• _Dataset_:
Further reactions
- UDP-glucose => UDP-glucuronate. UDP-glucose + H2O + 2 NAD+ <=> UDP-glucuronate + 2 NADH + 2 H+ (R00286, EC 1.1.1.22). Catalysed by UDPglucose 6-dehydrogenase: Cspa_c12030.
- UDP-glucose <=> UDP-alpha-D-galactose (R00291, EC 5.1.3.2). Catalysed by UDP-glucose 4-epimerase: galE1 (Cspa_c40170), galE2 (Cspa_c46550), galE3 (Cspa_c53510).
- D-Glucosamine 6-phosphate => D-Fructose 6-phosphate. D-Glucosamine 6-phosphate + H2O <=> D-Fructose 6-phosphate + Ammonia (R00765, EC 3.5.99.6). Catalysed by glucosamine-6-phosphate deaminase: nagB (Cspa_c48200).
- UDP-N-acetyl-alpha-D-glucosamine <=> UDP-N-acetyl-D-mannosamine (R00420, EC 5.1.3.14). Catalysed by UDP-N-acetylglucosamine 2-epimerase (non-hydrolysing): wecB (Cspa_c06170).
- N-Acetyl-D-glucosamine 6-phosphate => D-Glucosamine 6-phosphate. N-Acetyl-D-glucosamine 6-phosphate + H2O <=> D-Glucosamine 6-phosphate + Acetate (R02059, EC 3.5.1.25). Catalysed by N-acetylglucosamine-6-phosphate deacetylase: nagA (Cspa_c52650).
- N-Acetyl-D-glucosamine => N-Acetyl-D-glucosamine 6-phosphate. Protein N(pi)-phospho-L-histidine + N-Acetyl-D-glucosamine <=> Protein histidine + N-Acetyl-D-glucosamine 6-phosphate (R05199, EC 2.7.1.193). Catalysed by sugar PTS system EIIA component: ptsG (Cspa_c17540), Cspa_c42550, gamP (Cspa_c50610), Cspa_c56510.
- N-Acetylmuramate => N-Acetylmuramic acid 6-phosphate. N-Acetylmuramate + Protein N(pi)-phospho-L-histidine <=> N-Acetylmuramic acid 6-phosphate + Protein histidine (R08559, EC 2.7.1.192). Catalysed by sugar PTS system EIIA component: ptsG, Cspa_c42550, gamP, Cspa_c56510.
- alpha-D-Glucose 6-phosphate <=> beta-D-Fructose 6-phosphate (R02740, EC 5.3.1.9). Catalysed by glucose-6-phosphate isomerase: pgi (Cspa_c04520).
- alpha-D-Glucose 6-phosphate <=> D-Fructose 6-phosphate (R13199, EC 5.3.1.9). Catalysed by glucose-6-phosphate isomerase: pgi.
- D-Glucose 1-phosphate <=> ADP-glucose. ATP + D-Glucose 1-phosphate <=> Diphosphate + ADP-glucose (R00948, EC 2.7.7.27). Catalysed by glucose-1-phosphate adenylyltransferase: glgD1 (Cspa_c48240), glgC1 (Cspa_c48250), glgD2 (Cspa_c55780), glgC2 (Cspa_c55790).
- D-Glucose 1-phosphate <=> CDP-glucose. CTP + D-Glucose 1-phosphate <=> Diphosphate + CDP-glucose (R00956, EC 2.7.7.33). Catalysed by glucose-1-phosphate cytidylyltransferase: rfbF (Cspa_c54150).
- D-Glucose 1-phosphate => dTDP-glucose. dTTP + D-Glucose 1-phosphate <=> Diphosphate + dTDP-glucose (R02328, EC 2.7.7.24). Catalysed by glucose-1-phosphate thymidylyltransferase: rmlA1 (Cspa_c12100), rmlA2 (Cspa_c19900), rmlA3 (Cspa_c25830), rmlA4 (Cspa_c54310).
- 1,4-beta-D-Xylan => D-Xylose. D-Xylose + 1,4-beta-D-Xylan <=> 1,4-beta-D-Xylan + H2O (R01433, EC 3.2.1.37). Catalysed by xylan 1,4-beta-xylosidase: xynB3 (Cspa_c22400), xylB2 (Cspa_c43100), xylB4 (Cspa_c48540), xynB10 (Cspa_c48600).
- Arabinan => L-Arabinose. Arabinan + H2O <=> Arabinan + L-Arabinose (R01762, EC 3.2.1.55). Catalysed by alpha-L-arabinofuranosidase: abfA (Cspa_c42190), xsa1 (Cspa_c48500), Cspa_c49220; arabinoxylan arabinofuranohydrolase: xynD1 (Cspa_c14970), xynD2 (Cspa_c21080), xynD3 (Cspa_c32780).
- D-Mannose => D-Mannose 6-phosphate. Protein N(pi)-phospho-L-histidine + D-Mannose <=> Protein histidine + D-Mannose 6-phosphate (R02630, EC 2.7.1.191). Catalysed by mannose PTS system EIIA component: Cspa_c55910; mannose PTS system EIIAB component: Cspa_c48810, Cspa_c55900; mannose PTS system EIIC component: Cspa_c48800, Cspa_c55890; mannose PTS system EIID component: Cspa_c48790, Cspa_c55880.
- D-Fructose => D-Fructose 6-phosphate. ATP + D-Fructose <=> ADP + D-Fructose 6-phosphate (R00760, EC 2.7.1.4). Catalysed by fructokinase: Cspa_c17550, Cspa_c56590, Cspa_c57840.
- D-Glucose => alpha-D-Glucose 6-phosphate. Protein N(pi)-phospho-L-histidine + D-Glucose <=> Protein histidine + alpha-D-Glucose 6-phosphate (R02738, EC 2.7.1.199). Catalysed by sugar PTS system EIIA component: ptsG, Cspa_c42550, gamP, Cspa_c56510; glucose PTS system EIICBA or EIICB component: glcB (Cspa_c47240).

Compounds on the map
UDP-glucose; D-Glucose; UDP-N-acetyl-alpha-D-glucosamine; UDP-alpha-D-galactose; D-Fructose 6-phosphate; D-Fructose; GDP-mannose; D-Glucose 1-phosphate; CMP-N-acetylneuraminate; N-Acetyl-D-glucosamine; D-Mannose; UDP-glucuronate; D-Xylose; UDP-D-xylose; D-Glucuronate; UDP-N-acetyl-D-galactosamine; D-Arabinose; L-Arabinose; alpha-D-Glucose; N-Acetylneuraminate; D-Mannose 6-phosphate; GDP-L-fucose; D-Glucosamine; D-Galacturonate; D-Glucosamine 6-phosphate; N-Acetyl-D-glucosamine 6-phosphate; GDP-glucose; alpha-D-Galactose 1-phosphate; Chitin; ADP-glucose; CDP-glucose; UDP-D-galacturonate; D-Mannose 1-phosphate; N-Acetyl-D-mannosamine; alpha-D-Glucose 6-phosphate; Pectin; Chitosan; UDP-L-arabinose; GDP-D-mannuronate; alpha-D-Galactose; Ferricytochrome b5; Ferrocytochrome b5; L-Fucose; UDP-N-acetylmuramate; N-Acetyl-D-galactosamine; UDP-N-acetyl-D-mannosamine; CDP-4-dehydro-6-deoxy-D-glucose; GDP-4-dehydro-6-deoxy-D-mannose; UDP-apiose; Chitobiose; CDP-abequose; UDP-L-rhamnose; GDP-L-galactose; 1,4-beta-D-Xylan; Arabinan; N-Acetylmuramate; GDP-6-deoxy-D-talose; L-Fucose 1-phosphate; GDP-6-deoxy-D-mannose; N-Glycoloyl-neuraminate; CDP-3,6-dideoxy-D-glucose; CDP-3,6-dideoxy-D-mannose; CMP-N-glycoloylneuraminate; UDP-alpha-D-galactofuranose; beta-L-Arabinose 1-phosphate; 1-Phospho-alpha-D-galacturonate; UDP-4-dehydro-6-deoxy-D-glucose; N-Acetyl-D-mannosamine 6-phosphate; CDP-4-dehydro-3,6-dideoxy-D-glucose; N-Acetyl-alpha-D-glucosamine 1-phosphate; UDP-N-acetyl-2-amino-2-deoxy-D-glucuronate; UDP-2-acetamido-4-dehydro-2,6-dideoxyglucose; UDP-2-acetamido-4-amino-2,4,6-trideoxy-alpha-D-glucose; UDP-N-acetyl-3-(1-carboxyvinyl)-D-glucosamine; D-Glucuronate 1-phosphate; D-Glucosaminide; alpha-D-Glucosamine 1-phosphate; UDP-N-acetyl-D-mannosaminouronate; N-Acetylneuraminate 9-phosphate; D-Galactosamine 6-phosphate; UDP-6-sulfoquinovose; UDP-N-acetyl-D-galactosaminuronic acid; GDP-L-gulose; UDP-L-Ara4N; UDP-L-Ara4FN; UDP-L-Ara4O; Undecaprenyl phosphate alpha-L-Ara4FN; Undecaprenyl phosphate alpha-L-Ara4N; alpha-D-Arabinopyranose 1-phosphate; N-Acetylmuramic acid 6-phosphate; GDP-D-arabinopyranose; CDP-4-dehydro-3,6-dideoxy-D-glucose epimer; CDP-ascarylose; UDP-4-keto-rhamnose; N-Acetyl-alpha-D-galactosamine 1-phosphate; UDP-L-arabinofuranose; UDP-2,3-diacetamido-2,3-dideoxy-alpha-D-glucuronate; UDP-2,3-diacetamido-2,3-dideoxy-alpha-D-mannuronate; 1,6-Anhydro-N-acetyl-beta-muramate; UDP-2-acetamido-2,6-dideoxy-beta-L-arabino-hexos-4-ulose; UDP-4-amino-4,6-dideoxy-N-acetyl-beta-L-altrosamine; UDP-2,4-bis(acetamido)-2,4,6-trideoxy-beta-L-altropyranose; 2,4-Bis(acetamido)-2,4,6-trideoxy-beta-L-altropyranose; Pseudaminic acid; CMP-pseudaminic acid; UDP-N,N'-diacetylbacillosamine; UDP-2-acetamido-3-amino-2,3-dideoxy-alpha-D-glucuronate; UDP-2-acetamido-2-deoxy-alpha-D-ribo-hex-3-uluronate; N,N'-Diacetyllegionaminate; CMP-N,N'-diacetyllegionaminate; 2,4-Diacetamido-2,4,6-trideoxy-D-mannopyranose; GDP-4-amino-4,6-dideoxy-alpha-D-mannose; GDP-4-acetamido-4,6-dideoxy-alpha-D-mannose; 3-Deoxy-D-glycero-D-galacto-non-2-ulopyranosonate; N-Acetylmuramic acid alpha-1-phosphate; 3-Deoxy-D-glycero-D-galacto-non-2-ulopyranosonate 9-phosphate; CMP-3-deoxy-D-glycero-D-galacto-non-2-ulopyranosonate; alpha-D-Galactosamine 1-phosphate; UDP-N-acetyl-alpha-D-xylosamine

• _Problem requirements_: Going through the records above line by line, count those that hold the word "isomerase", and answer with the number only.

• _Answer to this task_: 2